### Your instructions
Using the records below, give again exactly the lines from the line that contains "## Reaction sequence 54" through the line that contains "1. Phosphatidate <=>", both ends included, and only those.

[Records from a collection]
## Reaction sequence 52
1. Chorismate <=> Prephenate (R01715, EC 5.4.99.5). Catalysed by chorismate mutase / prephenate dehydratase: pheA (ETA_26470); chorismate mutase / prephenate dehydrogenase: tyrA (ETA_26480).
2. Prephenate <=> Phenylpyruvate. Prephenate <=> Phenylpyruvate + H2O + CO2 (R01373, EC 4.2.1.51). Catalysed by chorismate mutase / prephenate dehydratase: pheA.
3. Phenylpyruvate <=> L-Phenylalanine. L-Phenylalanine + 2-Oxoglutarate <=> Phenylpyruvate + L-Glutamate (R00694, EC 2.6.1.1, 2.6.1.57, 2.6.1.9). Catalysed by aspartate aminotransferase: aspC (ETA_21260); histidinol-phosphate aminotransferase: hisC; aromatic-amino-acid transaminase: tyrB.

## Reaction sequence 53
1. Chorismate <=> Prephenate. Reaction R01715 (pheA, tyrA), as in step 1 of reaction sequence 52.
2. Prephenate <=> 3-(4-Hydroxyphenyl)pyruvate. Prephenate + NAD+ <=> 3-(4-Hydroxyphenyl)pyruvate + CO2 + NADH + H+ (R01728, EC 1.3.1.12). Catalysed by chorismate mutase / prephenate dehydrogenase: tyrA.
3. 3-(4-Hydroxyphenyl)pyruvate <=> L-Tyrosine. L-Tyrosine + 2-Oxoglutarate <=> 3-(4-Hydroxyphenyl)pyruvate + L-Glutamate (R00734, EC 2.6.1.1, 2.6.1.57, 2.6.1.9). Catalysed by aspartate aminotransferase: aspC; histidinol-phosphate aminotransferase: hisC; aromatic-amino-acid transaminase: tyrB.

## Reaction sequence 54
1. L-Glutamate <=> L-Glutamyl 5-phosphate. ATP + L-Glutamate <=> ADP + L-Glutamyl 5-phosphate (R00239, EC 2.7.2.11). Catalysed by glutamate 5-kinase: proB (ETA_25940).
2. L-Glutamyl 5-phosphate <=> L-Glutamate 5-semialdehyde. L-Glutamate 5-semialdehyde + Orthophosphate + NADP+ <=> L-Glutamyl 5-phosphate + NADPH + H+ (R03313, EC 1.2.1.41). Catalysed by glutamate-5-semialdehyde dehydrogenase: proA (ETA_25930).
3. L-Glutamate 5-semialdehyde <=> (S)-1-Pyrroline-5-carboxylate. L-Glutamate 5-semialdehyde <=> (S)-1-Pyrroline-5-carboxylate + H2O (R03314). Non-enzymatic.
4. (S)-1-Pyrroline-5-carboxylate <=> L-Proline. L-Proline + NADP+ <=> (S)-1-Pyrroline-5-carboxylate + NADPH + H+ (R01251, EC 1.5.1.2). Catalysed by pyrroline-5-carboxylate reductase: proC (ETA_25660).

## Reaction sequence 55
1. Choline <=> Betaine aldehyde. Choline + Acceptor <=> Betaine aldehyde + Reduced acceptor (R01025, EC 1.1.99.1). Catalysed by choline dehydrogenase: betA (ETA_17810).
2. Betaine aldehyde <=> Betaine. Betaine aldehyde + NAD+ + H2O <=> Betaine + NADH + 2 H+ (R02565, EC 1.2.1.8). Catalysed by betaine-aldehyde dehydrogenase: betB (ETA_17820). Alternatively: Betaine aldehyde + NADP+ + H2O <=> Betaine + NADPH + 2 H+ (R02566, EC 1.2.1.8). Catalysed by betaine-aldehyde dehydrogenase: betB.

## Reaction sequence 56
1. Nitrate <=> Nitrite. Nitrite + Acceptor + H2O <=> Nitrate + Reduced acceptor (R00798, EC 1.7.99.-). Catalysed by assimilatory nitrate reductase catalytic subunit: nasA (ETA_17180).
2. Nitrite <=> Ammonia. Ammonia + 3 NAD+ + 2 H2O <=> Nitrite + 3 NADH + 3 H+ (R00787, EC 1.7.1.4). Catalysed by nitrite reductase [NAD(P)H]: nasB (ETA_17190). Alternatively: Ammonia + 3 NADP+ + 2 H2O <=> Nitrite + 3 NADPH + 3 H+ (R00789, EC 1.7.1.4). Catalysed by nitrite reductase [NAD(P)H]: nasB.

## Reaction sequence 57
1. Phosphatidate <=> CDP-diacylglycerol. CTP + Phosphatidate <=> Diphosphate + CDP-diacylglycerol (R01799, EC 2.7.7.41). Catalysed by phosphatidate cytidylyltransferase: cdsA (ETA_08960).
2. CDP-diacylglycerol <=> Phosphatidylserine. CDP-diacylglycerol + L-Serine <=> CMP + Phosphatidylserine (R01800, EC 2.7.8.8). Catalysed by CDP-diacylglycerol---serine O-phosphatidyltransferase: pssA (ETA_09240).
3. Phosphatidylserine <=> Phosphatidylethanolamine. Phosphatidylserine <=> Phosphatidylethanolamine + CO2 (R02055, EC 4.1.1.65). Catalysed by phosphatidylserine decarboxylase: psd (ETA_29750).

## Reaction sequence 58
1. Carbamoyl phosphate + L-Ornithine <=> L-Citrulline. Carbamoyl phosphate + L-Ornithine <=> Orthophosphate + L-Citrulline (R01398, EC 2.1.3.3). Catalysed by ornithine carbamoyltransferase: argI (ETA_03640).
2. L-Citrulline + L-Aspartate <=> N-(L-Arginino)succinate. ATP + L-Citrulline + L-Aspartate <=> AMP + Diphosphate + N-(L-Arginino)succinate (R01954, EC 6.3.4.5). Catalysed by argininosuccinate synthase: argG (ETA_01360).
3. N-(L-Arginino)succinate <=> L-Arginine + Fumarate. N-(L-Arginino)succinate <=> Fumarate + L-Arginine (R01086, EC 4.3.2.1). Catalysed by argininosuccinate lyase: argH (ETA_01370).

## Reaction sequence 59
1. L-Serine <=> O-Acetyl-L-serine. L-Serine + Acetyl-CoA <=> O-Acetyl-L-serine + CoA (R00586, EC 2.3.1.30). Catalysed by serine O-acetyltransferase: cysE (ETA_00920).
2. O-Acetyl-L-serine + Hydrogen sulfide <=> L-Cysteine. O-Acetyl-L-serine + Hydrogen sulfide <=> L-Cysteine + Acetate (R00897, EC 2.5.1.47). Catalysed by cysteine synthase: cysK (ETA_11000), ETA_27490.

## Reaction sequence 60
1. Dimethylallyl diphosphate + Isopentenyl diphosphate <=> Geranyl diphosphate. Dimethylallyl diphosphate + Isopentenyl diphosphate <=> Diphosphate + Geranyl diphosphate (R01658, EC 2.5.1.1). Catalysed by farnesyl diphosphate synthase: ispA (ETA_25260).
2. Geranyl diphosphate + Isopentenyl diphosphate <=> trans,trans-Farnesyl diphosphate. Geranyl diphosphate + Isopentenyl diphosphate <=> Diphosphate + trans,trans-Farnesyl diphosphate (R02003, EC 2.5.1.10). Catalysed by farnesyl diphosphate synthase: ispA.
3. trans,trans-Farnesyl diphosphate + Isopentenyl diphosphate <=> Geranylgeranyl diphosphate. Reaction R02061. No gene of this genome is placed on this step.

## Reaction sequence 61
1. L-Arginine <=> L-Ornithine. L-Arginine + H2O <=> L-Ornithine + Urea (R00551, EC 3.5.3.1). Catalysed by arginase: rocF (ETA_27520).
2. L-Ornithine <=> Putrescine. L-Ornithine <=> Putrescine + CO2 (R00670, EC 4.1.1.17). Catalysed by ornithine decarboxylase: speC (ETA_28500).

## Reaction sequence 62
1. L-Glutamate <=> gamma-L-Glutamyl-L-cysteine. ATP + L-Glutamate + L-Cysteine <=> ADP + Orthophosphate + gamma-L-Glutamyl-L-cysteine (R00894, EC 6.3.2.2). Catalysed by glutamate---cysteine ligase: gshA (ETA_26620).
2. gamma-L-Glutamyl-L-cysteine <=> Glutathione. ATP + gamma-L-Glutamyl-L-cysteine + Glycine <=> ADP + Orthophosphate + Glutathione (R00497, EC 6.3.2.3). Catalysed by glutathione synthase: rimK (ETA_28310).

### Exercise result
## Reaction sequence 54
1. L-Glutamate <=> L-Glutamyl 5-phosphate. ATP + L-Glutamate <=> ADP + L-Glutamyl 5-phosphate (R00239, EC 2.7.2.11). Catalysed by glutamate 5-kinase: proB (ETA_25940).
2. L-Glutamyl 5-phosphate <=> L-Glutamate 5-semialdehyde. L-Glutamate 5-semialdehyde + Orthophosphate + NADP+ <=> L-Glutamyl 5-phosphate + NADPH + H+ (R03313, EC 1.2.1.41). Catalysed by glutamate-5-semialdehyde dehydrogenase: proA (ETA_25930).
3. L-Glutamate 5-semialdehyde <=> (S)-1-Pyrroline-5-carboxylate. L-Glutamate 5-semialdehyde <=> (S)-1-Pyrroline-5-carboxylate + H2O (R03314). Non-enzymatic.
4. (S)-1-Pyrroline-5-carboxylate <=> L-Proline. L-Proline + NADP+ <=> (S)-1-Pyrroline-5-carboxylate + NADPH + H+ (R01251, EC 1.5.1.2). Catalysed by pyrroline-5-carboxylate reductase: proC (ETA_25660).

## Reaction sequence 55
1. Choline <=> Betaine aldehyde. Choline + Acceptor <=> Betaine aldehyde + Reduced acceptor (R01025, EC 1.1.99.1). Catalysed by choline dehydrogenase: betA (ETA_17810).
2. Betaine aldehyde <=> Betaine. Betaine aldehyde + NAD+ + H2O <=> Betaine + NADH + 2 H+ (R02565, EC 1.2.1.8). Catalysed by betaine-aldehyde dehydrogenase: betB (ETA_17820). Alternatively: Betaine aldehyde + NADP+ + H2O <=> Betaine + NADPH + 2 H+ (R02566, EC 1.2.1.8). Catalysed by betaine-aldehyde dehydrogenase: betB.

## Reaction sequence 56
1. Nitrate <=> Nitrite. Nitrite + Acceptor + H2O <=> Nitrate + Reduced acceptor (R00798, EC 1.7.99.-). Catalysed by assimilatory nitrate reductase catalytic subunit: nasA (ETA_17180).
2. Nitrite <=> Ammonia. Ammonia + 3 NAD+ + 2 H2O <=> Nitrite + 3 NADH + 3 H+ (R00787, EC 1.7.1.4). Catalysed by nitrite reductase [NAD(P)H]: nasB (ETA_17190). Alternatively: Ammonia + 3 NADP+ + 2 H2O <=> Nitrite + 3 NADPH + 3 H+ (R00789, EC 1.7.1.4). Catalysed by nitrite reductase [NAD(P)H]: nasB.

## Reaction sequence 57
1. Phosphatidate <=> CDP-diacylglycerol. CTP + Phosphatidate <=> Diphosphate + CDP-diacylglycerol (R01799, EC 2.7.7.41). Catalysed by phosphatidate cytidylyltransferase: cdsA (ETA_08960).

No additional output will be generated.